Posted by JB on August 14, 2009, 1:12 pm


Thanks for the confirmation, that's what I have been doing but it is
difficult to get the exact route without creating a number of useless
waypoints along the way.


Jon

On Fri, 14 Aug 2009 16:27:05 +0200, "Michael Jaeger"

>JB wrote:
>> Can anyone provide a uncomplicated process by which I can convert a
>> track on my 2810 into a route on my computer's mapsource program.
> Jon,
>as far as I know, this is not possible.
>Use the rubberband tool to draw the route along the lines of the tracks.
>Mike

Posted by Jack Erbes on August 14, 2009, 9:01 pm


JB wrote:
> Thanks for the confirmation, that's what I have been doing but it is
> difficult to get the exact route without creating a number of useless
> waypoints along the way.
>

That is not useless if it gets you the route you want.
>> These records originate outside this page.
Sulfur metabolism in Streptococcus agalactiae FSL S3 005
Subsystem of AGORA2 Streptococcus agalactiae FSL S3 005, a genome-scale metabolic model of Streptococcus agalactiae FSL S3 005, version 2.01. It holds 5 reactions and 10 genes.

1. S-Alkyl-L-cysteine S-oxide alkyl-sulfenate-lyase (ACOASL)
   S-Alkyl-L-cysteine S-oxide <=> 2-aminoacrylic acid + Alkyl sulfenate  (cytosol)
   Genes: SAG0046_RS111755 or WP_000568323.1

2. thiol-containing-reductant:hydroperoxide oxidoreductase (H2O2OR)
   2 Aryl thiol + Hydroperoxide <=> Water + alcohol + Oxidized thiol-containing reductant (R-S-S-R)  (cytosol)
   Genes: ahpC

3. 2-mercaptoethanesulfonate,acetoacetate:NADP+ oxidoreductase (MESAAOR)
   Acetoacetate + Coenzyme M + Nicotinamide adenine dinucleotide phosphate <=> Carbon dioxide + Nicotinamide adenine dinucleotide phosphate - reduced + 2-(2-Oxopropylthio)ethanesulfonate  (cytosol)
   Genes: WP_000272353.1

4. Thioredoxin reductase (EC 1.8.1.9) (TRDRr)
   proton + Nicotinamide adenine dinucleotide phosphate - reduced + Oxidized thioredoxin <=> Nicotinamide adenine dinucleotide phosphate + Reduced thioredoxin  (cytosol)
   Genes: SAG0046_RS121120 or SAG0046_RS118385

5. Thiosulfate thiol sulfurtransferase (TSULST)
   2 Reduced glutathione + thiosulfate(2-) <=> Oxidized glutathione + Hydrogen sulfide + Sulfite  (cytosol)
   Genes: WP_000863499.1 or WP_000173345.1 or WP_000639606.1 or SAG0046_RS118720

Genes: SAG0046_RS111755, WP_000568323.1, ahpC, WP_000272353.1, SAG0046_RS121120, SAG0046_RS118385, WP_000863499.1, WP_000173345.1, WP_000639606.1, SAG0046_RS118720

It is generally
called multiple destination routing, and used to control the routing
when the GPS receiver does not use the roads you want to take.

Believe it or not, the GPS receiver does not have a clue as to why you
drove the way you did to create the track and it does not see the track
in the route calculation process.

It will give you either the most direct route or the quickest route.
The quickest route in the GPS receiver's opinion will normally be the
one that stays on the roads with the highest speed limits.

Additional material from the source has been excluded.